Aromatic amino acid biosynthesis in Phototrophicus methaneseepsis ZRK33

Genome GCF_015500095.1 (Chloroflexota); 18 of 23 orthologous groups present.

- AroGA, 3-deoxy-D-arabino-heptulosonate 7-phosphate (DAHP) synthase (COG2876; EC 2.5.1.54): G4Y79_RS13780 (WP_195168854.1, 338 aa)
  D-erythrose 4-phosphate + phosphoenolpyruvate + H2O = 7-phospho-2-dehydro-3-deoxy-D-arabino-heptonate + phosphate
- AroB, 3-dehydroquinate synthetase (COG0337; EC 4.2.3.4): G4Y79_RS13810 (WP_195168859.1, 347 aa)
  7-phospho-2-dehydro-3-deoxy-D-arabino-heptonate = 3-dehydroquinate + phosphate
- AroQ, 3-dehydroquinate dehydratase (COG0757; EC 4.2.1.10): G4Y79_RS13825 (WP_195168862.1, 149 aa)
  3-dehydroquinate = 3-dehydroshikimate + H2O
- AroE, Shikimate 5-dehydrogenase (COG0169; EC 1.1.1.25): G4Y79_RS11810 (WP_195173080.1, 320 aa), G4Y79_RS13795 (WP_195168857.1, 277 aa)
  shikimate + NADP(+) = 3-dehydroshikimate + NADPH + H(+)
- AroK, Shikimate kinase (COG0703; EC 2.7.1.71): G4Y79_RS04165 (WP_195171651.1, 181 aa), G4Y79_RS13805 (WP_195168858.1, 173 aa)
  shikimate + ATP = 3-phosphoshikimate + ADP + H(+)
- AroA, 5-enolpyruvylshikimate-3-phosphate synthase (COG0128; EC 2.5.1.19): G4Y79_RS13785 (WP_195168855.1, 435 aa)
  3-phosphoshikimate + phosphoenolpyruvate = 5-O-(1-carboxyvinyl)-3-phosphoshikimate + phosphate
- AroC, Chorismate synthase (COG0082; EC 4.2.3.5): G4Y79_RS13800 (WP_228845241.1, 392 aa)
  5-O-(1-carboxyvinyl)-3-phosphoshikimate = chorismate + phosphate
- AroH, Chorismate mutase AroH (COG4401; EC 5.4.99.5): G4Y79_RS13775 (WP_195168853.1, 121 aa)
  chorismate = prephenate
- PheA2, Prephenate dehydratase (COG0077; EC 4.2.1.51): G4Y79_RS18485 (WP_195169730.1, 287 aa)
  prephenate + H(+) = 3-phenylpyruvate + CO2 + H2O
- TyrA, Prephenate dehydrogenase (COG0287; EC 1.3.1.12): G4Y79_RS10875 (WP_195172907.1, 340 aa), G4Y79_RS18480 (WP_195169729.1, 301 aa)
  prephenate + NAD(+) = 3-(4-hydroxyphenyl)pyruvate + CO2 + NADH
- TrpE, Anthranilate/para-aminobenzoate synthases component I (COG0147; EC 2.6.1.85): G4Y79_RS13715 (WP_195168841.1, 503 aa)
  chorismate + L-glutamine = 4-amino-4-deoxychorismate + L-glutamate
- PabA, Anthranilate/para-aminobenzoate synthase component II (glutamine amidotransferase) (COG0512; EC 2.6.1.85): G4Y79_RS13725 (WP_195168843.1, 194 aa)
  chorismate + L-glutamine = 4-amino-4-deoxychorismate + L-glutamate
- TrpD, Anthranilate phosphoribosyltransferase glycosyltransferase domain (COG0547; EC 2.4.2.18): G4Y79_RS06950 (WP_195172169.1, 348 aa), G4Y79_RS13740 (WP_195168846.1, 343 aa)
  N-(5-phospho-beta-D-ribosyl)anthranilate + diphosphate = 5-phospho-alpha-D-ribose 1-diphosphate + anthranilate
- TrpF, Phosphoribosylanthranilate isomerase (COG0135; EC 5.3.1.24): G4Y79_RS13750 (WP_195168848.1, 224 aa)
  N-(5-phospho-beta-D-ribosyl)anthranilate = 1-(2-carboxyphenylamino)-1-deoxy-D-ribulose 5-phosphate
- TrpC, Indole-3-glycerol phosphate synthase (COG0134; EC 4.1.1.48): G4Y79_RS13745 (WP_195168847.1, 276 aa), G4Y79_RS23950 (WP_195170769.1, 247 aa)
  1-(2-carboxyphenylamino)-1-deoxy-D-ribulose 5-phosphate + H(+) = (1S,2R)-1-C-(indol-3-yl)glycerol 3-phosphate + CO2 + H2O
- TrpA, Tryptophan synthase alpha chain (COG0159; EC 4.2.1.20): G4Y79_RS13770 (WP_195168852.1, 268 aa)
  (1S,2R)-1-C-(indol-3-yl)glycerol 3-phosphate + L-serine = D-glyceraldehyde 3-phosphate + L-tryptophan + H2O
- TrpB, Tryptophan synthase beta chain (COG0133; EC 4.2.1.20): G4Y79_RS13760 (WP_195168850.1, 408 aa)
  (1S,2R)-1-C-(indol-3-yl)glycerol 3-phosphate + L-serine = D-glyceraldehyde 3-phosphate + L-tryptophan + H2O
- TrpB2, Predicted alternative tryptophan synthase beta-subunit (paralog of TrpB) (COG1350; EC 4.2.1.20): G4Y79_RS08585 (WP_195172478.1, 454 aa)
  (1S,2R)-1-C-(indol-3-yl)glycerol 3-phosphate + L-serine = D-glyceraldehyde 3-phosphate + L-tryptophan + H2O
Not found in this genome: AroG1 (COG0722), AroG2 (COG3200), AroD (COG0710), AroK2 (COG1685), PheA (COG1605)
※
▶ **EXERCISE DESCRIPTION**:
Could you copy each line from the listing that has the word "dehydroquinate" in it?

▶ **EXERCISE OUTPUT**:
- AroB, 3-dehydroquinate synthetase (COG0337; EC 4.2.3.4): G4Y79_RS13810 (WP_195168859.1, 347 aa)
  7-phospho-2-dehydro-3-deoxy-D-arabino-heptonate = 3-dehydroquinate + phosphate
- AroQ, 3-dehydroquinate dehydratase (COG0757; EC 4.2.1.10): G4Y79_RS13825 (WP_195168862.1, 149 aa)
  3-dehydroquinate = 3-dehydroshikimate + H2O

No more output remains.